Monday, May 23, 2022

Teaching Leadership to Transactional Business Lawyers

The edited (and annotated) transcript of my 2021 "Try This" session from the 7th Biennial Conference on the Teaching of Transactional Law and Skills ("Emerging from the Crisis: The Future of Transactional Law and Skills Education," hosted virtually by Emory Law in the spring of 2021) was recently published.  Leadership for the Transactional Business Law Student, 23 Transactions: Tenn. J. Bus. L. 311 (2022), offers background and tips on teaching leadership to transactional business law students.  The substantive part of the SSRN abstract follows.
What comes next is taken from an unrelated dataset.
Column: cir-24-0746_table_s2_suppst2.xlsx-DMP_K562_p_vs_mag_iso_c-gene
Genes (696): FIP1L1 DAAM1 TNIP3 CPQ ETV7 AHCYL2 R3HDM1 GPR183 CELF1 NCOA3 CDK5RAP2 EPS15 QTMAN SEPTIN11 ITK ZNF236 BACH2 DRC9 PLXNC1 CAMTA2 DOCK10 WWOX RFX7 DNAAF9 EHMT1 HDC STK4 MCOLN2 CRAMP1 VPS45 PLEK PTPRJ CLEC16A TYW1B CCR7 ABHD15 AFTPH LYPD6 WDR35 RYR1 CD226 RAB30 SREK1 HEATR5A CCR2 NFIL3 UBAC2 DDX4 PLEKHA7 LIPF XYLT1 LYN IL19 TNIK KCTD19 NIN COQ2 UBE3A FAM13A BIRC2 SHB NTSR1 MBP ZNF292 KIF3C TESPA1 NEB PRKCH MYCBPAP PEBP4 BMP7 KLHL6 CNOT2 FOXM1 PLCB1 APLF MAML3 MSH3 LY86 MAPK1 STPG1 PTPDC1 ATAD1 NIPAL4 PHF12 TBR1 RNF170 RUNX1 DHTKD1 NUAK1 CAMSAP2 DNAJC15 RBM33 SPATA2 GTF2E2 TG MIDEAS RUNX3 GSAP STRN RSPRY1 RIC8B TRAF6 PLEKHG1 KICS2 GXYLT1 ARSG PRORP BMAL2 IL1R1 PIGL AUP1 GALM HIVEP2 ST8SIA4 PIK3R5 TCF12 PREX1 DTNB LRBA MYO1G ATF3 SMAD3 USP53 ANKRD10 FNBP1 UST SH2D1B FBXL13 USP15 TXLNB FOXP1 IL36R WASF2 CYRIB IBTK IL18RAP PLEKHN1 ABCD2 FCRL4 PCCA IL7R AHRR SLC1A2 INTU EHF CD47 IL1R2 WNK1 FDX1 CCDC82 DNAI2 PRKCA CCL5 CYB5R4 HKDC1 ANO6 MRTFA KDM4C TACC1 CUX1 OR6Q1 JCAD SORL1 ELMO1 FAM167A MYO18B TAF1B CTNNBIP1 WASL DOCK2 GYG1 CCDC174 ADAM32 CAMK1D BTBD9 NOP58 EFHB BFSP1 VIRMA PDCD1LG2 PIK3AP1 NXPE3 MTAP ARPP19 NCALD CEP135 PTP4A2 RAB8B PC IL23R TGFBR3 ORC2 HDAC4 DMAC2L CWC27 RHOH CTNNBL1 PSPC1 PDE4D KMT2A CDK6 MAK CLNS1A KIF13B FOXO3 ATPAF2 HIPK2 GPHN FCSK LRIG1 TRPS1 DCAF5 ETV6 CEP83 NASP LIPA NCK2 UBASH3B B4GALT1 NFKB1 LARS2 MAP6 ATP8A1 CDK14 SPAG9 TASOR PLD1 ITGB1 GRIN2A SRGAP3 TGFBRAP1 PMEPA1 RRP1B UBE2L3 KLF12 ZEB2 TMEM260 ALPK2 MSL2 YWHAZ ZCCHC7 NIBAN1 THSD4 F5 CUBN BCL2 EZH1 CYTIP WDR70 SSH1 IGF2R GPD2 DPP4 ASB4 SGPL1 METAP1 ATP6V0A2 BCL2L11 MBNL1 TBC1D4 SLC16A4 TPMT RPS6KA5 PIK3R6 FHIP2A FBXL3 CATSPERT TMEM123 SPRED2 TNFRSF19 SH3RF3 CFAP20DC USP2 FAM53B LDLRAD4 NOTCH2 BPNT2 CHST11 NCOA2 CPSF6 FNIP2 CLIP1 ATP8B4 MAML2 CD96 MICU1 HSPA1L MARCHF10 ABCA13 PIK3R1 ZC3H14 ITCH CLYBL ACTA2 NCAPH JAK1 YWHAQ ST7 HDAC3 ANKRD11 ENOX1 SNX13 IL5 SRFBP1 NUMB MFHAS1 SLC12A8 SCAMP1 ZNF638 HIP1 ALKBH1 GMDS AGFG2 RASGRP3 LPP ANKRD46 RREB1 AUTS2 SBNO2 PHF11 NAA25 SPATS2L NCKAP1L MIX23 LDLRAD3 RYBP CD59 JAZF1 B4GALT5 LONRF1 LPGAT1 CBLB CRK CDC42EP1 CCND3 PRPF3 BUD13 SLC27A2 ARHGAP12 PROM1 TRAF7 SIK3 LGALS1 MCM10 SLPI ANTXR2 PRKCB TGFBR2 ARSB CD300A EVI5 LZTFL1 BMPR1A SLC51A CWF19L1 CFAP251 EZH2 FBXO25 NPAT AKT3 GKAP1 JCHAIN ZNF518A PLAGL1 RRAGB VGLL4 MEF2C ATE1 NAV2 SINHCAF ADA2 RABGAP1L SMURF1 LIMA1 IL12RB2 PPP3CA PIWIL2 SMAD7 PACS1 MLLT3 SMCO4 PTEN MAPKAPK2 ABTB2 FLI1 TOX RPTOR RAD51B PFDN1 HHAT PPP1R7 RNF169 MOSMO TAMM41 STRIP2 CYFIP2 RRAGC TOX2 RAB29 HDAC9 FAM107B CCNY PECR TM9SF2 ANKRD22 MTMR2 LAMA3 CADM1 SUPT3H CAMK4 JAKMIP1 PSMB8 TET2 WWTR1 AASDHPPT PFKP PUS10 SLC22A23 ARAP1 RAP2A FHIT SMG6 SETDB2 XPO6 YWHAE DACH1 NID1 TNFSF4 GAS7 VPS13D PBRM1 ST3GAL1 STX6 DDX10 ELP3 PELI1 DNAL1 CAMK2D SEM1 ZNF407 RARG NSMCE2 RAB3GAP2 ITSN2 RAP1GAP2 AOAH KCNN4 FBXW11 VIT ZBTB20 HABP4 SLC1A4 CCR5 TMCC3 GCNT1 RSRC1 RBM20 MTM1 BTAF1 EXT1 IL1RAP ARHGAP32 KIF1C RRP12 GALNT5 LEF1 TBATA MMP20 OXR1 DNM3 ANGEL2 SLIRP ZMPSTE24 SENP5 ADAMTS6 BCAS3 PIP5K1B CASP7 ASAP1 RNF145 CEP112 CXCL13 RIMS2 PLEKHO2 ZFAND3 SRPK2 NAMPT MED1 SCAF4 DAB2IP KANSL2 TRIP4 AIM2 MACROD2 AHR ARGLU1 TRAF3 PSMA6 TRAPPC9 DAPP1 L3MBTL4 TANC2 NUP210L VOPP1 POFUT1 TMEM68 DOCK5 CREB3L2 TMEM266 GRHL1 ANGPT1 FKTN KLF7 PPP3CB CORO1C ITGAE TAB2 BIRC6 NCOA6 ATXN1 MELK SHLD1 COTL1 PAFAH2 SLC12A6 KIF3B BATF3 STAT5B PHIP KAT2B ZNRF1 ZBTB32 ARID5B TPRG1 CLIP4 SNX29 LTN1 CEP192 TLK1 RAP1GDS1 SPECC1L GALC CD44 CDKAL1 TRIO TTLL5 RAB44 TXNDC11 RAD50 PYROXD2 GRHL3 TENM3 ALG9 PRKCE SAR1B CCDC146 THADA TMEM67 AHI1 CUL3 EXOC2 GPATCH2 TULP4 RGS3 PTCD2 SAMSN1 DOP1A CD274 RBM22 FILIP1L PRMT3 TRERF1 ABLIM1 BAALC SMC6 UTRN PRDX5 SEPTIN9 ILRUN USP10 TMEM38B STAT3 LRRC20 POLK DYRK1A RASA2 BCAR3 LATS2 XRN1 SENP6 ME1 IPO11 PHF20 POC1B PDIA6 FUT8 DENND4A SNX27 ERCC6L2 MYO9A NME7 FSD1L C2 POLE2 NSMAF FBH1 NDE1 MCU ELOVL6 ARHGAP15 SGMS1 XRCC5 SMURF2 EPB41 TCF4 ZNF827 BCAT1 PPTC7 SP140 UBE2Z DR1 MAP3K20 TMEM131 SAMD4A AIP FAM193A CSAD SMIM3 NCOA7 SH3RF2 FAS RIN3 TBC1D19 HRH1 INPP4B JARID2 TTF2 ARAP2 ZGPAT NR3C1 ROCK2 POLI NFATC2 PGS1 TMEM156 EBPL PIEZO1 GALNT12 GRAMD2B MAP3K14 LSM14A PRIM2 PLCXD2 HIBCH RFTN1 PREP IKZF1 IL2RA CTIF SYTL3 RERE MREG EIF3J DENND3 EXOC4 UBE2V1 WDR1 ZPBP2 GNA13 HSD17B8 BACH1 TNRC6B BAG4 ARIH2 CREG1 STK24 LIMD1 ETNK1 RAB7A BRD1 MCF2L2 CSNK1G1 GNB1 VSTM4 RALA TNFRSF8 CRTC3 CTSC VMP1 STAU2 LMO7 PDE4B PPP1R1C INTS3 CYTH3

Column: cir-24-0746_table_s3_suppst3.xlsx-DEG_K562_exp_p_vs_mag_iso_c-Ensembl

We do not always acknowledge this in legal education, but our students are learning to be leaders, because lawyers are leaders. That is as true of transactional business lawyers as it is of litigators, lawyers who hold political or regulatory appointments, lawyers engaged with compliance, and lawyers in general advisory practices. Yet, most law schools do little, if anything, to teach law students about leadership, or allow them to explore the contours and practices of lawyer leadership.
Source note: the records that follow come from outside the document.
Paper: PMC7489343
Source: Rummagene, which extracts columns of genes from supplementary tables. Genes are given as human symbols even where the study used another organism, and not in the table's order.

Column: Data_Sheet_1.docx-3-Table_S4_Co-Mutation_Frequency_with_alpelisib_On_Off-Label_PIK3CA_Alterations_1
Caption: according to the American Society of Clinical Oncology/College of American Pathologists (ASCO/CAP) guidelines (29–31) (**Table S1**)  Click here for additional data file
Genes (15): ARID1A, ARID2, BRAF, BRCA1, BRCA2, CDH1, CHEK2, ERBB2, HRAS, KRAS, NF1, NRAS, PALB2, PTEN, TP53

Column: fonc-10-01475.nxml--Gene_protein
Caption: benefit to immunotherapy. The frequency of selected co-mutations with PIK3CA-AKT1-PTEN alterations is illustrated in **Table 3**  Selected co-alterations based on statistical significanceBRCA1BRCA2PALB2ATMATRXCHEK2PD-1PD-L1 TC (SP142)PD-L1 IC (SP142)MSITMB-High (≥10/Mb)ARID1AARID2HRASKRASNRASBRAFTP53CDH1NF1RB1ERBB2
Genes (17): ARID1A, ARID2, ATM, ATRX, BRAF, BRCA1, BRCA2, CDH1, CHEK2, ERBB2, HRAS, KRAS, NF1, NRAS, PALB2, RB1, TP53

This edited transcript explains the importance of teaching leadership skills, traits, and processes to transactional business law students and offers insights on how instructors in a law school setting might engage in that kind of teaching as part of what they do. . . .

Edited transcripts of interactive teaching sessions at conferences are imperfect communication tools.  But I hope the publication of my teaching forum offers some food for thought for fellow business law profs (and maybe others).  I continue to explore teaching law leadership in specific and general settings.  Along those lines, I will have more to say about teaching leadership in law schools in a future post featuring my recently published piece in the Santa Clara Law Review on teaching change leadership, which I mentioned in an earlier post on Teaching Leadership in/and Law.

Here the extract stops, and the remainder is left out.